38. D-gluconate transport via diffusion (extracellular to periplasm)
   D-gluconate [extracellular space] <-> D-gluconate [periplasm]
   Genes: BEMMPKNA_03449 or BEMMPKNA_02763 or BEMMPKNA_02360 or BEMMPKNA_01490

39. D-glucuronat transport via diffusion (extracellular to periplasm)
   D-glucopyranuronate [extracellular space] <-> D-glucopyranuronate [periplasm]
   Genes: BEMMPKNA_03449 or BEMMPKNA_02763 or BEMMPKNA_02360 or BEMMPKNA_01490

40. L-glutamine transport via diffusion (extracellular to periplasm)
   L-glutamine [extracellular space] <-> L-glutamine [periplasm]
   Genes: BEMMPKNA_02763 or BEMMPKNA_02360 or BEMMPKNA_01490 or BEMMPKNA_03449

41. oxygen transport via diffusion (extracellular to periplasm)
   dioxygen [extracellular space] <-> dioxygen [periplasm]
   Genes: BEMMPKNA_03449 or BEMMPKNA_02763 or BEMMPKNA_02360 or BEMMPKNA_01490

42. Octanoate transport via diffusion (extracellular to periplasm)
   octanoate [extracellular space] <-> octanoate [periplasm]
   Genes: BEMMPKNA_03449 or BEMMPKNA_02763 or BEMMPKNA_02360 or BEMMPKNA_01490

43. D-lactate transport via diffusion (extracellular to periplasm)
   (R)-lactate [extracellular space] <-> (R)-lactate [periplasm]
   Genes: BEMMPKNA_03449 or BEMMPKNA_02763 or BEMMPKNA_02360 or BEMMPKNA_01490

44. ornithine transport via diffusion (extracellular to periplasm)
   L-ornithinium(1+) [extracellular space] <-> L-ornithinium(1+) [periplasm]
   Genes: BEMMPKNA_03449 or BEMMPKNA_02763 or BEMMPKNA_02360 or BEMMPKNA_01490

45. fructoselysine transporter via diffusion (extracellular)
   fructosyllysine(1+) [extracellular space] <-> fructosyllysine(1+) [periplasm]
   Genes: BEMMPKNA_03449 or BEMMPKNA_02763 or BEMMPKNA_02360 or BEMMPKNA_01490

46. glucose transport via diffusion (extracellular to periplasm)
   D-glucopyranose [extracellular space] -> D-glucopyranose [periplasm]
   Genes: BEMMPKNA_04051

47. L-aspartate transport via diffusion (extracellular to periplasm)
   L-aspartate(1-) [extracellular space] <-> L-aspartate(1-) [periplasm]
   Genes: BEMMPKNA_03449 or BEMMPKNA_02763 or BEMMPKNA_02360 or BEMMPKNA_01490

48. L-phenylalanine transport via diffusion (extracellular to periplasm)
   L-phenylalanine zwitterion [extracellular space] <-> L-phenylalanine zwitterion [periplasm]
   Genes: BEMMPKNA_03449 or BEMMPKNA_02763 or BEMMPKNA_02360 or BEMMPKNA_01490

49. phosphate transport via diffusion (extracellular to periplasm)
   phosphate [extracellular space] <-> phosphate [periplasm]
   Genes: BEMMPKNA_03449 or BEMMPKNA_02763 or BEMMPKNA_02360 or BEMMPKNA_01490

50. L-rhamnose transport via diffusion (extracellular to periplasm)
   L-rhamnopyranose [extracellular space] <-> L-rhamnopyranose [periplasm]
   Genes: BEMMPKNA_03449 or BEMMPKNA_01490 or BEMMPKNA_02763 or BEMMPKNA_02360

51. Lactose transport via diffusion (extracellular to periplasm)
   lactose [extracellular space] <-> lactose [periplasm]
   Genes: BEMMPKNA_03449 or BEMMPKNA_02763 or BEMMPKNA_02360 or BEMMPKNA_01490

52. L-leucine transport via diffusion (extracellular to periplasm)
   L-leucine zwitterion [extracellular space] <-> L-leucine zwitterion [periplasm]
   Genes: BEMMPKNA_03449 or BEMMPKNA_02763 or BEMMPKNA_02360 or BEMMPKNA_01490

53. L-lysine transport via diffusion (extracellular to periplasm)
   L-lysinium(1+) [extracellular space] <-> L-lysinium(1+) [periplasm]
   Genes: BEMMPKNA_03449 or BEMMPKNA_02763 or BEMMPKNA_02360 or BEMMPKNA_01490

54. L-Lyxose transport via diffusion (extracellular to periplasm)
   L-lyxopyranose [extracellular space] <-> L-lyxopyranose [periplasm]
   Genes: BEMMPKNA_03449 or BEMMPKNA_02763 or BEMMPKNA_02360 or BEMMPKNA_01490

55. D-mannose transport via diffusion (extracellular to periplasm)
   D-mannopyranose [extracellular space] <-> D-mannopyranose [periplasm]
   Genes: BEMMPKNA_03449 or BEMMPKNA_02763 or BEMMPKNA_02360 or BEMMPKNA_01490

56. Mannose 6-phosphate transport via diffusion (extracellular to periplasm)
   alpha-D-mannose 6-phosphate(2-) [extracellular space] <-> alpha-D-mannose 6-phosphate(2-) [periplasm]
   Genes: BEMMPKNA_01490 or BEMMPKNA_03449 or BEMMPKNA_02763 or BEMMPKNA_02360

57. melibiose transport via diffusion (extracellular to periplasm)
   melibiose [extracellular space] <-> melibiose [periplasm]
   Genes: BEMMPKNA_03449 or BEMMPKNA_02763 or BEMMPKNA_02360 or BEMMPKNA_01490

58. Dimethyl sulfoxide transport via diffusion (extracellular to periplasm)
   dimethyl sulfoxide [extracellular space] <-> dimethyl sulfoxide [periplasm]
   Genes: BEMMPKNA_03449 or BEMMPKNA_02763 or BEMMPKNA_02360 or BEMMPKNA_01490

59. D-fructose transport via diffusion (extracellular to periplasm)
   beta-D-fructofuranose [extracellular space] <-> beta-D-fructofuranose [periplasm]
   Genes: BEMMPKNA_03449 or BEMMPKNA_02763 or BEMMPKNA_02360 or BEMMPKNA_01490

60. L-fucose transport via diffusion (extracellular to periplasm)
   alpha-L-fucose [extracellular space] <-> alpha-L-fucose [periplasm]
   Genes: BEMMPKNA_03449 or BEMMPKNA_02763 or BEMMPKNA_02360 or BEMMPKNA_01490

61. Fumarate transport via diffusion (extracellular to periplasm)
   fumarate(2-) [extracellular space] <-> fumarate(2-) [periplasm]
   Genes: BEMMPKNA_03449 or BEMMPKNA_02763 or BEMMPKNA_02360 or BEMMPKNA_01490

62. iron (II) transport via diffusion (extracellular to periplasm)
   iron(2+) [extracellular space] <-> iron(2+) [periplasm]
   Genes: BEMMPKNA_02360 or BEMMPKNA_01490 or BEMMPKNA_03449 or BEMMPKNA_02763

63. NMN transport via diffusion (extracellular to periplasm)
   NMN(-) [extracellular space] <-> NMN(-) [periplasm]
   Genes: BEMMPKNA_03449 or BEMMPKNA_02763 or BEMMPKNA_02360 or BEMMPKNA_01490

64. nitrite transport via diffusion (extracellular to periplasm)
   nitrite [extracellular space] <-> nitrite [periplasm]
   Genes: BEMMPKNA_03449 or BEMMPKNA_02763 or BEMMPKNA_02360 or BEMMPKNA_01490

------------

* What you will do *
The answer must be a word-for-word transcription of every record above.

* Your solution *
38. D-gluconate transport via diffusion (extracellular to periplasm)
   D-gluconate [extracellular space] <-> D-gluconate [periplasm]
   Genes: BEMMPKNA_03449 or BEMMPKNA_02763 or BEMMPKNA_02360 or BEMMPKNA_01490

39. D-glucuronat transport via diffusion (extracellular to periplasm)
   D-glucopyranuronate [extracellular space] <-> D-glucopyranuronate [periplasm]
   Genes: BEMMPKNA_03449 or BEMMPKNA_02763 or BEMMPKNA_02360 or BEMMPKNA_01490

40. L-glutamine transport via diffusion (extracellular to periplasm)
   L-glutamine [extracellular space] <-> L-glutamine [periplasm]
   Genes: BEMMPKNA_02763 or BEMMPKNA_02360 or BEMMPKNA_01490 or BEMMPKNA_03449

41. oxygen transport via diffusion (extracellular to periplasm)
   dioxygen [extracellular space] <-> dioxygen [periplasm]
   Genes: BEMMPKNA_03449 or BEMMPKNA_02763 or BEMMPKNA_02360 or BEMMPKNA_01490

42. Octanoate transport via diffusion (extracellular to periplasm)
   octanoate [extracellular space] <-> octanoate [periplasm]
   Genes: BEMMPKNA_03449 or BEMMPKNA_02763 or BEMMPKNA_02360 or BEMMPKNA_01490

43. D-lactate transport via diffusion (extracellular to periplasm)
   (R)-lactate [extracellular space] <-> (R)-lactate [periplasm]
   Genes: BEMMPKNA_03449 or BEMMPKNA_02763 or BEMMPKNA_02360 or BEMMPKNA_01490

44. ornithine transport via diffusion (extracellular to periplasm)
   L-ornithinium(1+) [extracellular space] <-> L-ornithinium(1+) [periplasm]
   Genes: BEMMPKNA_03449 or BEMMPKNA_02763 or BEMMPKNA_02360 or BEMMPKNA_01490

45. fructoselysine transporter via diffusion (extracellular)
   fructosyllysine(1+) [extracellular space] <-> fructosyllysine(1+) [periplasm]
   Genes: BEMMPKNA_03449 or BEMMPKNA_02763 or BEMMPKNA_02360 or BEMMPKNA_01490

46. glucose transport via diffusion (extracellular to periplasm)
   D-glucopyranose [extracellular space] -> D-glucopyranose [periplasm]
   Genes: BEMMPKNA_04051

47. L-aspartate transport via diffusion (extracellular to periplasm)
   L-aspartate(1-) [extracellular space] <-> L-aspartate(1-) [periplasm]
   Genes: BEMMPKNA_03449 or BEMMPKNA_02763 or BEMMPKNA_02360 or BEMMPKNA_01490

48. L-phenylalanine transport via diffusion (extracellular to periplasm)
   L-phenylalanine zwitterion [extracellular space] <-> L-phenylalanine zwitterion [periplasm]
   Genes: BEMMPKNA_03449 or BEMMPKNA_02763 or BEMMPKNA_02360 or BEMMPKNA_01490

49. phosphate transport via diffusion (extracellular to periplasm)
   phosphate [extracellular space] <-> phosphate [periplasm]
   Genes: BEMMPKNA_03449 or BEMMPKNA_02763 or BEMMPKNA_02360 or BEMMPKNA_01490

50. L-rhamnose transport via diffusion (extracellular to periplasm)
   L-rhamnopyranose [extracellular space] <-> L-rhamnopyranose [periplasm]
   Genes: BEMMPKNA_03449 or BEMMPKNA_01490 or BEMMPKNA_02763 or BEMMPKNA_02360

51. Lactose transport via diffusion (extracellular to periplasm)
   lactose [extracellular space] <-> lactose [periplasm]
   Genes: BEMMPKNA_03449 or BEMMPKNA_02763 or BEMMPKNA_02360 or BEMMPKNA_01490

52. L-leucine transport via diffusion (extracellular to periplasm)
   L-leucine zwitterion [extracellular space] <-> L-leucine zwitterion [periplasm]
   Genes: BEMMPKNA_03449 or BEMMPKNA_02763 or BEMMPKNA_02360 or BEMMPKNA_01490

53. L-lysine transport via diffusion (extracellular to periplasm)
   L-lysinium(1+) [extracellular space] <-> L-lysinium(1+) [periplasm]
   Genes: BEMMPKNA_03449 or BEMMPKNA_02763 or BEMMPKNA_02360 or BEMMPKNA_01490

54. L-Lyxose transport via diffusion (extracellular to periplasm)
   L-lyxopyranose [extracellular space] <-> L-lyxopyranose [periplasm]
   Genes: BEMMPKNA_03449 or BEMMPKNA_02763 or BEMMPKNA_02360 or BEMMPKNA_01490

55. D-mannose transport via diffusion (extracellular to periplasm)
   D-mannopyranose [extracellular space] <-> D-mannopyranose [periplasm]
   Genes: BEMMPKNA_03449 or BEMMPKNA_02763 or BEMMPKNA_02360 or BEMMPKNA_01490

56. Mannose 6-phosphate transport via diffusion (extracellular to periplasm)
   alpha-D-mannose 6-phosphate(2-) [extracellular space] <-> alpha-D-mannose 6-phosphate(2-) [periplasm]
   Genes: BEMMPKNA_01490 or BEMMPKNA_03449 or BEMMPKNA_02763 or BEMMPKNA_02360

57. melibiose transport via diffusion (extracellular to periplasm)
   melibiose [extracellular space] <-> melibiose [periplasm]
   Genes: BEMMPKNA_03449 or BEMMPKNA_02763 or BEMMPKNA_02360 or BEMMPKNA_01490

58. Dimethyl sulfoxide transport via diffusion (extracellular to periplasm)
   dimethyl sulfoxide [extracellular space] <-> dimethyl sulfoxide [periplasm]
   Genes: BEMMPKNA_03449 or BEMMPKNA_02763 or BEMMPKNA_02360 or BEMMPKNA_01490

59. D-fructose transport via diffusion (extracellular to periplasm)
   beta-D-fructofuranose [extracellular space] <-> beta-D-fructofuranose [periplasm]
   Genes: BEMMPKNA_03449 or BEMMPKNA_02763 or BEMMPKNA_02360 or BEMMPKNA_01490

60. L-fucose transport via diffusion (extracellular to periplasm)
   alpha-L-fucose [extracellular space] <-> alpha-L-fucose [periplasm]
   Genes: BEMMPKNA_03449 or BEMMPKNA_02763 or BEMMPKNA_02360 or BEMMPKNA_01490

61. Fumarate transport via diffusion (extracellular to periplasm)
   fumarate(2-) [extracellular space] <-> fumarate(2-) [periplasm]
   Genes: BEMMPKNA_03449 or BEMMPKNA_02763 or BEMMPKNA_02360 or BEMMPKNA_01490

62. iron (II) transport via diffusion (extracellular to periplasm)
   iron(2+) [extracellular space] <-> iron(2+) [periplasm]
   Genes: BEMMPKNA_02360 or BEMMPKNA_01490 or BEMMPKNA_03449 or BEMMPKNA_02763

63. NMN transport via diffusion (extracellular to periplasm)
   NMN(-) [extracellular space] <-> NMN(-) [periplasm]
   Genes: BEMMPKNA_03449 or BEMMPKNA_02763 or BEMMPKNA_02360 or BEMMPKNA_01490

64. nitrite transport via diffusion (extracellular to periplasm)
   nitrite [extracellular space] <-> nitrite [periplasm]
   Genes: BEMMPKNA_03449 or BEMMPKNA_02763 or BEMMPKNA_02360 or BEMMPKNA_01490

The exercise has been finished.